▶ _Task goal_: I need the lines below from the one with "- Potri.013G040600" down to the one with "Member: glycogen(starch) synthase" reproduced exactly, both ends included, and nothing else.

Data items:
■ ■ ■
Gene set: KEGG_GDP-D-MANNOSE_3',_5'-EPIMERASE
Species: Populus trichocarpa
Database: PlantGSEA
Description: GDP-D-mannose 3', 5'-epimerase

Genes (3):
- Potri.T103900
- Potri.005G053000
- Potri.013G040600
Organism: Myotis brandtii. Proteins placed by automatic annotation (unreviewed entries).

Member: glycogen(starch) synthase (EC 2.4.1.11). Genes: D623_10017623 (S7NHE8), D623_10010206 (S7PN66)
  [(1->4)-alpha-D-glucosyl](n) + UDP-alpha-D-glucose = [(1->4)-alpha-D-glucosyl](n+1) + UDP + H(+) [RHEA:18549]
Member: UTP--glucose-1-phosphate uridylyltransferase (EC 2.7.7.9). Genes: D623_10034286 (S7NPH9)
  alpha-D-glucose 1-phosphate + UTP + H(+) = UDP-alpha-D-glucose + diphosphate [RHEA:19889]

Pathway: glycogen biosynthesis (glycan biosynthesis) in Myotis brandtii.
■ ■ ■
▶ _Written answer_:
- Potri.013G040600
Organism: Myotis brandtii. Proteins placed by automatic annotation (unreviewed entries).

Member: glycogen(starch) synthase (EC 2.4.1.11). Genes: D623_10017623 (S7NHE8), D623_10010206 (S7PN66)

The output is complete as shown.